The ejaculation, which was made under his breath, was shocked involuntarily out of him by the sight of Dr. Franchi's Persian cat extracting with its paw from a bowl that stood on the terrace balustrade a large gold-fish and devouring it.
After the first glance Henry looked away, leaning back in his chair, momentarily overcome with a feeling of nausea, which made his face glisten white and damp, and caused the sweat to break hotly on his brow, while the lake swayed and darkened before his eyes. It was a feeling to which he was unfortunately subject when he saw the smaller of God's creatures suffering these mischances at the hands of their larger brethren. His nerves were not strong, and he had an excessive dislike of witnessing unpleasant sights.
"You don't feel well?" Dr. Franchi solicitously inquired.
"The gold-fish," his guest murmured. "Eaten alive ... what an end!"
Dr. Franchi's delicate, dark Latin brows rose.
"The gold-fish? Ah, my wicked Pellico.... I cannot keep him from the bowl, the rascal. I regret that he so upset you. But the sensibility of gold-fish is not great, surely? As the peasants say, non son chretiani loro!"
"Forgive me. To see a live fish devoured ... it took me unawares.... I shall be all right soon...."
As from a great distance Henry, still fighting the sensation of nausea, was half aware of the ex-cardinal's piercing eyes fixed on him with extraordinary intensity.
"I am all right now," said Henry. "A momentary faintness--quite absurd.... I expect gold-fish do not really feel either emotion or pain. They say that fish do not feel hooks. Or worms, either.... They say all sorts of comforting things about this distressing world, don't they. One should try to believe them all...."
"You are," said Dr. Franchi quietly, "if I may say so, a decidedly unusual young man."
"Indeed, no," said Henry. "But I have encroached on you long enough. I must go."
18
The motor-launch churned its foaming path down the moonlit lake. Henry sat in the stern, trailing his fingers in cool, phosphorescent water, happy, drowsy, and well fed. What a delightful evening! What a charming old man! What a divine way of being taken home! And now he had the warm, encouraged feeling of not pursuing a lone trail, for the ex-cardinal's last words to him had been: "Coraggio! Follow every clue; push home every piece of evidence. Between us we will yet lay this enemy of the public good by the heel."

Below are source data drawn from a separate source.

Pathway: Lysine biosynthesis - Halorubrum salinarum
KEGG pathway hsai00300
Organism: Halorubrum salinarum (Prokaryotes > Archaea > Methanobacteriota > Halorubrum)
Class: Metabolism > Amino acid metabolism

Lysine biosynthesis, succinyl-DAP pathway, aspartate => lysine (module M00016, partly present):
(1) L-Aspartate => 4-Phospho-L-aspartate. ATP + L-Aspartate <=> ADP + 4-Phospho-L-aspartate (R00480, EC 2.7.2.4). Catalysed by aspartate kinase: HPS36_06850.
(2) 4-Phospho-L-aspartate => L-Aspartate 4-semialdehyde. L-Aspartate 4-semialdehyde + Orthophosphate + NADP+ <=> 4-Phospho-L-aspartate + NADPH + H+ (R02291, EC 1.2.1.11). Catalysed by aspartate-semialdehyde dehydrogenase: asd (HPS36_11450).
(3) L-Aspartate 4-semialdehyde => (2S,4S)-4-Hydroxy-2,3,4,5-tetrahydrodipicolinate. L-Aspartate 4-semialdehyde + Pyruvate <=> (2S,4S)-4-Hydroxy-2,3,4,5-tetrahydrodipicolinate + H2O (R10147, EC 4.3.3.7). Catalysed by 4-hydroxy-tetrahydrodipicolinate synthase: HPS36_02590, HPS36_03375.
(4) (2S,4S)-4-Hydroxy-2,3,4,5-tetrahydrodipicolinate => 2,3,4,5-Tetrahydrodipicolinate. 2,3,4,5-Tetrahydrodipicolinate + NAD+ + H2O <=> (2S,4S)-4-Hydroxy-2,3,4,5-tetrahydrodipicolinate + NADH + H+ (R04198, EC 1.17.1.8). Catalysed by 4-hydroxy-tetrahydrodipicolinate reductase: dapB (HPS36_02585). Alternatively: 2,3,4,5-Tetrahydrodipicolinate + NADP+ + H2O <=> (2S,4S)-4-Hydroxy-2,3,4,5-tetrahydrodipicolinate + NADPH + H+ (R04199, EC 1.17.1.8). Catalysed by 4-hydroxy-tetrahydrodipicolinate reductase: dapB.
(5) 2,3,4,5-Tetrahydrodipicolinate => N-Succinyl-2-L-amino-6-oxoheptanedioate. Succinyl-CoA + 2,3,4,5-Tetrahydrodipicolinate + H2O <=> CoA + N-Succinyl-2-L-amino-6-oxoheptanedioate (R04365, EC 2.3.1.117). Catalysed by 2,3,4,5-tetrahydropyridine-2,6-dicarboxylate N-succinyltransferase: HPS36_02580.
(6) N-Succinyl-2-L-amino-6-oxoheptanedioate <=> N-Succinyl-LL-2,6-diaminoheptanedioate. Reaction R04475. No gene of this genome is placed on this step.
(7) N-Succinyl-LL-2,6-diaminoheptanedioate => LL-2,6-Diaminoheptanedioate. N-Succinyl-LL-2,6-diaminoheptanedioate + H2O <=> Succinate + LL-2,6-Diaminoheptanedioate (R02734, EC 3.5.1.18). Catalysed by succinyl-diaminopimelate desuccinylase: HPS36_02565, HPS36_05840, HPS36_15205.
(8) LL-2,6-Diaminoheptanedioate <=> meso-2,6-Diaminoheptanedioate (R02735, EC 5.1.1.7). Catalysed by diaminopimelate epimerase: dapF (HPS36_02570).
(9) meso-2,6-Diaminoheptanedioate => L-Lysine. meso-2,6-Diaminoheptanedioate <=> L-Lysine + CO2 (R00451, EC 4.1.1.20). Catalysed by diaminopimelate decarboxylase: lysA (HPS36_02575).

Lysine biosynthesis, mediated by LysW, 2-aminoadipate => lysine (module M00031, partly present):
(1) L-2-Aminoadipate => LysW-gamma-L-alpha-aminoadipate. Reaction R09775. No gene of this genome is placed on this step.
(2) LysW-gamma-L-alpha-aminoadipate => LysW-gamma-L-alpha-aminoadipyl 6-phosphate. LysW-gamma-L-alpha-aminoadipate + ATP <=> LysW-gamma-L-alpha-aminoadipyl 6-phosphate + ADP (R09776, EC 2.7.2.17). Catalysed by [amino group carrier protein]-L-2-aminoadipate/L-glutamate 6-kinase: HPS36_07350.
(3) LysW-gamma-L-alpha-aminoadipyl 6-phosphate => LysW-gamma-L-alpha-aminoadipate 6-semialdehyde. LysW-gamma-L-alpha-aminoadipyl 6-phosphate + NADPH + H+ <=> LysW-gamma-L-alpha-aminoadipate 6-semialdehyde + NADP+ + Orthophosphate (R09777, EC 1.2.1.103). Catalysed by [amino group carrier protein]-6-phospho-L-2-aminoadipate/5-phospho-L-glutamate reductase: HPS36_07355.
(4) LysW-gamma-L-alpha-aminoadipate 6-semialdehyde => LysW-gamma-L-lysine. LysW-gamma-L-alpha-aminoadipate 6-semialdehyde + L-Glutamate <=> LysW-gamma-L-lysine + 2-Oxoglutarate (R09778, EC 2.6.1.118). Catalysed by [amino-group carrier protein]-gamma-(L-lysyl/L-ornithyl)-L-glutamate aminotransferase: HPS36_07345.
(5) LysW-gamma-L-lysine => L-Lysine. LysW-gamma-L-lysine + H2O <=> L-Lysine + alpha-Aminoadipate carrier protein LysW (R09779, EC 3.5.1.130). Catalysed by [amino group carrier protein]-lysine/ornithine hydrolase: HPS36_07340.

Further reactions:
L-Homoserine <=> L-Aspartate 4-semialdehyde. L-Homoserine + NAD+ <=> L-Aspartate 4-semialdehyde + NADH + H+ (R01773, EC 1.1.1.3). Catalysed by homoserine dehydrogenase: HPS36_05965.
L-Homoserine <=> L-Aspartate 4-semialdehyde. L-Homoserine + NADP+ <=> L-Aspartate 4-semialdehyde + NADPH + H+ (R01775, EC 1.1.1.3). Catalysed by homoserine dehydrogenase: HPS36_05965.

Other genes on the map:
lysW (HPS36_07365): lysine biosynthesis protein LysW [K05826]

The very thought that they would yet do that flushed Henry's cheek and kindled his eye.
Assuredly the wicked should not always flourish like the bay tree. "I went by, and lo he was not," thought Henry, quoting the queer message received by the President before the first session of the Assembly.
The launch dashed up to the Quai du Seujet, and Henry presented a franc to the pilot, and stepped off, trying to emulate this gentleman's air of never having visited such a low wharf before. "You have brought me rather too far," he said. "But I will walk back."

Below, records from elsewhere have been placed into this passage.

One subsystem of Gut microbiome atlas model msp_0456, a genome-scale metabolic model of unclassified Gemmiger (metagenomic species pangenome msp_0456): 3 reactions.
The model file names no subsystems; reactions are grouped by the subsystem or pathway that their identifiers have in BiGG, VMH, KEGG or MetaCyc.

1. Farnesyl-diphosphate:farnesyl-diphosphate farnesyltransferase, EC 2.5.1.21
   2 Farnesyldiphosphate => PPi + Presqualene diphosphate  (cytosol)

2. Presqualene diphosphate:farnesyl-diphosphate farnesyltransferase, EC 2.5.1.21
   NADPH + H+ + Presqualene diphosphate => NADP + PPi + Supraene  (cytosol)

3. rxn07325, EC 1.1.1.170
   NADP + 4alpha-Methylzymosterol-4-carboxylate <=> NADPH + CO2 + 3-Keto-4-methylzymosterol  (cytosol)

Subsystem: Steroid biosynthesis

But, now he came to think of it, Dr. Franchi's man must obviously know where he lived, so camouflage was unavailing. He had intended (only, lost in thought, he had let the moment pass) to be set down at the Paquis, as if he had been staying on the Quai du Mont Blanc or thereabouts. But he had said nothing, and, without doubt or hesitation, this disagreeable chauffeur (or whatever an electric launch man was called) had made for the Quai du Seujet and drawn up at it, as if he knew, as doubtless he did, that Henry's lodging was in one of the squalid alleys off it.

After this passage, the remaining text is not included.